幼保小連携について詳しく知りたい方はこちらhttps://www.mext.go.jp/a_menu/shotou/youchien/1258019_00002.htm
りんごの木では、自分の気持ちに向き合って、自分で決めて行動するという経験を多くできるようにしています。たとえば、キャンプに行く行事があったとき、行くか行かないかの最終的な決定権は子ども自身が持っています。このような、自分のことは自分で決められる環境で育って、6歳になって一般的な小学校に行くと、子どもたちの頭には多くの疑問が浮かびます。「チャイムが鳴ると、今までのことがなかったことになるんだよ。
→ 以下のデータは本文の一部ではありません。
Carnitine O-Acetyltransferase | L-Carnitine + 13Z,16Z-Docosadienoyl Coenzyme A <=> H+ + CoA + 13Z,16Z-Docosadienoylcarnitine | endoplasmic reticulum | 2.3.1.7 | CRAT | -
HMR_2904 | L-Carnitine [endoplasmic reticulum] + 10Z,13Z,16Z-Docosatrienoylcarnitine [cytosol] <=> L-Carnitine [cytosol] + 10Z,13Z,16Z-Docosatrienoylcarnitine [endoplasmic reticulum] | several | - | SLC22A5 | -
Carnitine O-Acetyltransferase | L-Carnitine + 10Z,13Z,16Z-Docosatrienoyl Coenzyme A <=> CoA + 10Z,13Z,16Z-Docosatrienoylcarnitine | endoplasmic reticulum | 2.3.1.7 | CRAT | -
Carnitine O-Palmitoyltransferase | CoA + Tricosanoylcarnitine <=> L-Carnitine + Tricosanoyl Coenzyme A | cytosol | 2.3.1.21 | CPT1A or CPT1C or CPT1B | -
HMR_2907 | L-Carnitine [cytosol] + Tricosanoylcarnitine [endoplasmic reticulum] <=> L-Carnitine [endoplasmic reticulum] + Tricosanoylcarnitine [cytosol] | several | - | SLC22A5 | -
Carnitine O-Acetyltransferase | CoA + Tricosanoylcarnitine <=> L-Carnitine + Tricosanoyl Coenzyme A | endoplasmic reticulum | 2.3.1.7 | CRAT | -
HMR_2910 | L-Carnitine [cytosol] + Tetracosanoylcarnitine [endoplasmic reticulum] <=> L-Carnitine [endoplasmic reticulum] + Tetracosanoylcarnitine [cytosol] | several | - | SLC22A5 | -
Carnitine O-Acetyltransferase | CoA + Tetracosanoylcarnitine <=> L-Carnitine + Tetracosanoyl Coenzyme A | endoplasmic reticulum | 2.3.1.7 | CRAT | -
HMR_2913 | L-Carnitine [endoplasmic reticulum] + 15Z-Tetracosenoylcarnitine [cytosol] <=> L-Carnitine [cytosol] + 15Z-Tetracosenoylcarnitine [endoplasmic reticulum] | several | - | SLC22A5 | -
HMR_2916 | L-Carnitine [cytosol] + Hexacosanoylcarnitine [endoplasmic reticulum] <=> L-Carnitine [endoplasmic reticulum] + Hexacosanoylcarnitine [cytosol] | several | - | SLC22A5 | -
Carnitine O-Acetyltransferase | L-Carnitine + Cis-15-Tetracosenoyl Coenzyme A <=> CoA + 15Z-Tetracosenoylcarnitine | endoplasmic reticulum | 2.3.1.7 | CRAT | -
Carnitine O-Acetyltransferase | CoA + Hexacosanoylcarnitine <=> L-Carnitine + Hexacosanoyl Coenzyme A | endoplasmic reticulum | 2.3.1.7 | CRAT | -
HMR_2919 | L-Carnitine [cytosol] + 17Z-Hexacosenoylcarnitine [endoplasmic reticulum] <=> L-Carnitine [endoplasmic reticulum] + 17Z-Hexacosenoylcarnitine [cytosol] | several | - | SLC22A5 | -
Carnitine O-Palmitoyltransferase | CoA + 17Z-Hexacosenoylcarnitine <=> L-Carnitine + 17Z-Hexacosenoyl Coenzyme A | cytosol | 2.3.1.21 | CPT1A or CPT1C or CPT1B | -
HMR_2922 | L-Carnitine [endoplasmic reticulum] + 9Z,12Z,15Z,18Z,21Z-Tetracosapentaenoylcarnitine [cytosol] <=> L-Carnitine [cytosol] + 9Z,12Z,15Z,18Z,21Z-Tetracosapentaenoylcarnitine [endoplasmic reticulum] | several | - | SLC22A5 | -
HMR_2925 | L-Carnitine [endoplasmic reticulum] + 9Z,12Z,15Z,18Z-Tetracosatetraenoylcarnitine [cytosol] <=> L-Carnitine [cytosol] + 9Z,12Z,15Z,18Z-Tetracosatetraenoylcarnitine [endoplasmic reticulum] | several | - | SLC22A5 | -
HMR_2928 | L-Carnitine [endoplasmic reticulum] + 6Z,9Z,12Z,15Z,18Z-Tetracosapentaenoylcarnitine [cytosol] <=> L-Carnitine [cytosol] + 6Z,9Z,12Z,15Z,18Z-Tetracosapentaenoylcarnitine [endoplasmic reticulum] | several | - | SLC22A5 | -
Carnitine O-Palmitoyltransferase | L-Carnitine + Tetracosa-6,9,12,15,18,21-All-Cis-Hexaenoyl Coenzyme A <=> CoA + 6Z,9Z,12Z,15Z,18Z,21Z-Tetracosahexaenoylcarnitine | cytosol | 2.3.1.21 | CPT1A or CPT1C or CPT1B | -
A KEGG ortholog group

[Reactions catalysed]
Pectin + n H2O <=> n Methanol + Pectate (R02362)

[Pathways]
Pentose and glucuronate interconversions (map00040)
Metabolic pathways (map01100)
Microbial metabolism in diverse environments (map01120)
Two-component system (map02020)

[Modules]
Pectin degradation (M00081)

[Functional classification]
Enzymes > 3. Hydrolases > 3.1  Acting on ester bonds > 3.1.1  Carboxylic-ester hydrolases > 3.1.1.11  this ortholog

The ortholog described above: pectinesterase
KEGG ortholog K01051
EC: 3.1.1.11

[Genes in model organisms]
Arabidopsis thaliana (thale cress): AT1G02810, PMEPCRA, AT1G11590, PME2, PPME1, PE11, AT2G45220, VGDH1, AT2G47550, AT3G05610, AT3G05620, AT3G06830, AT3G10720, PME3, AT3G27980, PME31, AT3G43270, AT3G47400, AT3G60730, PME38, AT4G02300, AT4G02320, ATPMEPCRB, AT4G03930, PME44, AT5G04970, AT5G07410, AT5G19730, AT5G27870, AT5G49180, AT5G51490, AT5G51500, QRT1, AT5G61680
Escherichia coli K-12 MG1655: ybhC
Oryza sativa japonica (Japanese rice): 107276651, 107276962, 4325861, 4326549, 4326603, 4327282, 4327285, 4327711, 4332569, 4336041, 4338538, 4339356, 4343861, 4344268, 4344369, 4344960, 4345722, 4348589, 4349982, 4351057, 4351129, 4351130, 4352536, 9268011

[Cross-references]
GO: 0030599

[References]
Francis KE et al. Separation of Arabidopsis pollen tetrads is regulated by QUARTET1, a pectin methylesterase gene. Plant Physiol 142:1004-13 (2006) doi:10.1104/pp.106.085274
- fucoxanthin inhibits the reaction [Dextran Sulfate results in decreased expression of OCLN protein] (PMID 39719254)
- fucoxanthin inhibits the reaction [Glucose results in decreased expression of OR1O4 mRNA] (PMID 33448797)
- fucoxanthin inhibits the reaction [Glucose results in increased expression of PACSIN1 mRNA] (PMID 33448797)
- fucoxanthin inhibits the reaction [Glucose results in increased expression of PCDH17 mRNA] (PMID 33448797)
- fucoxanthin inhibits the reaction [Glucose results in increased expression of PCDHGB6 mRNA] (PMID 33448797)
- fucoxanthin inhibits the reaction [Glucose results in decreased methylation of PIP5K1B gene] (PMID 33448797)
- fucoxanthin inhibits the reaction [Glucose results in increased expression of PIP5K1B mRNA] (PMID 33448797)
- fucoxanthin inhibits the reaction [Glucose results in decreased expression of PITPNM3 mRNA] (PMID 33448797)
- fucoxanthin inhibits the reaction [Glucose results in decreased expression of PSEN2 mRNA] (PMID 33448797)
- fucoxanthin analog affects the reaction [Lipopolysaccharides results in increased expression of PTGS2 mRNA] (PMID 22735499)
- fucoxanthin analog affects the reaction [Lipopolysaccharides results in increased expression of PTGS2 protein] (PMID 22735499)
- fucoxanthin inhibits the reaction [Carrageenan results in increased expression of PTGS2 protein] (PMID 26418808)
- fucoxanthin inhibits the reaction [Glucose results in increased expression of PTGS2OS mRNA] (PMID 33448797)
- fucoxanthin inhibits the reaction [Glucose results in decreased expression of RAB40B mRNA] (PMID 33448797)
- fucoxanthin inhibits the reaction [Lipopolysaccharides results in increased phosphorylation of RELA protein] (PMID 35616142)
- fucoxanthin inhibits the reaction [Lipopolysaccharides results in increased activity of RHOA protein] (PMID 35616142)
- fucoxanthin inhibits the reaction [Glucose results in increased expression of RIMBP3 mRNA] (PMID 33448797)
- fucoxanthin inhibits the reaction [Glucose results in increased expression of RTP4 mRNA] (PMID 33448797)
- fucoxanthin inhibits the reaction [Glucose results in increased expression of SHC4 mRNA] (PMID 33448797)
- fucoxanthin inhibits the reaction [Glucose results in decreased expression of SLC16A5 mRNA] (PMID 33448797)
- fucoxanthin inhibits the reaction [Glucose results in decreased expression of SLC18A2 mRNA] (PMID 33448797)
- fucoxanthin inhibits the reaction [Glucose results in increased expression of SLC6A18 mRNA] (PMID 33448797)
- fucoxanthin inhibits the reaction [Dextran Sulfate results in increased phosphorylation of STAT3 protein] (PMID 39719254)
- fucoxanthin inhibits the reaction [Glucose results in increased expression of STRIP2 mRNA] (PMID 33448797)
- fucoxanthin inhibits the reaction [Glucose results in decreased expression of SYN1 mRNA] (PMID 33448797)
- fucoxanthin inhibits the reaction [Glucose results in decreased expression of SYNPO2L mRNA] (PMID 33448797)
A KEGG ortholog group

Reactions catalysed
  Stearoyl-CoA + 2 Ferrocytochrome b5 + Oxygen + 2 H+ <=> Oleoyl-CoA + 2 Ferricytochrome b5 + 2 H2O (R02222)
  Palmitoyl-CoA + 2 Ferrocytochrome b5 + Oxygen + 2 H+ <=> Palmitoleoyl-CoA + 2 Ferricytochrome b5 + 2 H2O (R12173)

Pathways
  Biosynthesis of unsaturated fatty acids (map01040)
  Metabolic pathways (map01100)
  Fatty acid metabolism (map01212)
  PPAR signaling pathway (map03320)
  AMPK signaling pathway (map04152)
  Longevity regulating pathway - worm (map04212)
  Alcoholic liver disease (map04936)

Diseases
  Deafness, autosomal dominant (H00604)

Functional classification
  KEGG Orthology (KO) > Brite Hierarchies > Protein families: metabolism > Lipid biosynthesis proteins
  Enzymes > 1. Oxidoreductases > 1.14  Acting on paired donors, with incorporation or reduction of molecular oxygen > 1.14.19  With oxidation of a pair of donors resulting in the reduction of O2 to two molecules of water > 1.14.19.1  stearoyl-CoA 9-desaturase
  Lipid biosynthesis proteins > Desaturase > First

The ortholog described above: stearoyl-CoA desaturase (Delta-9 desaturase)
KEGG ortholog K00507
Symbol: SCD, desC
EC: 1.14.19.1

Genes in model organisms
  Homo sapiens (human): SCD, SCD5
  Mus musculus (house mouse): Scd1, Scd2, Scd3, Scd4
  Drosophila melanogaster (fruit fly): CG15531, Desat1, Desat2, Fad2, CG8630, CG9743, CG9747
  Caenorhabditis elegans (nematode): fat-7, fat-6, fat-5
  Saccharomyces cerevisiae (budding yeast): OLE1
  Rattus norvegicus (rat): Scd, Scd4, Scd3, Scd2
  Danio rerio (zebrafish): scd, scdb
  Schizosaccharomyces pombe (fission yeast): ole1
  Pseudomonas aeruginosa PAO1: desA

Cross-references
  COG: COG1398
  GO: 0004768

References
  Wang J et al. Characterization of HSCD5, a novel human stearoyl-CoA desaturase unique to primates. Biochem Biophys Res Commun 332:735-42 (2005) doi:10.1016/j.bbrc.2005.05.013
  Zhang L et al. Human stearoyl-CoA desaturase: alternative transcripts generated from a single gene by usage of tandem polyadenylation sites. Biochem J 340 ( Pt 1):255-64 (1999)
  Stukey JE et al. The OLE1 gene of Saccharomyces cerevisiae encodes the delta 9 fatty acid desaturase and can be functionally replaced by the rat stearoyl-CoA desaturase gene. J Biol Chem 265:20144-9 (1990) PMID:1978720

それでまたチャイムが鳴ると、全く違う新しいことが始まるんだよ」「なんでトイレに行きたいとき行っちゃいけないの?」などです。そのような疑問を抱え、私のところに帰ってくる子どももいます。たとえば、「なんで体操のときには体操着に着替えなくちゃいけないと思う?」と聞かれたときは、「そうだよね、遊ぶことと体操をすることはあまり変わらないのにね、不思議だね」と返します。子どもの疑問を否定せず、また私が結論を出すのではなく、「不思議だ、変だ」と思ったことに共感するのです。そうすると子どももなんとなくすっきりするようです。
りんごの木独自の取り組み
りんごの木では、4歳から毎日「ミーティング」をやっています。それにより、自分の本音を語ることや自分の思いに言葉を乗せることが習慣化するため、自分の思ったことや考えたことを言葉で表現することが日常的になります。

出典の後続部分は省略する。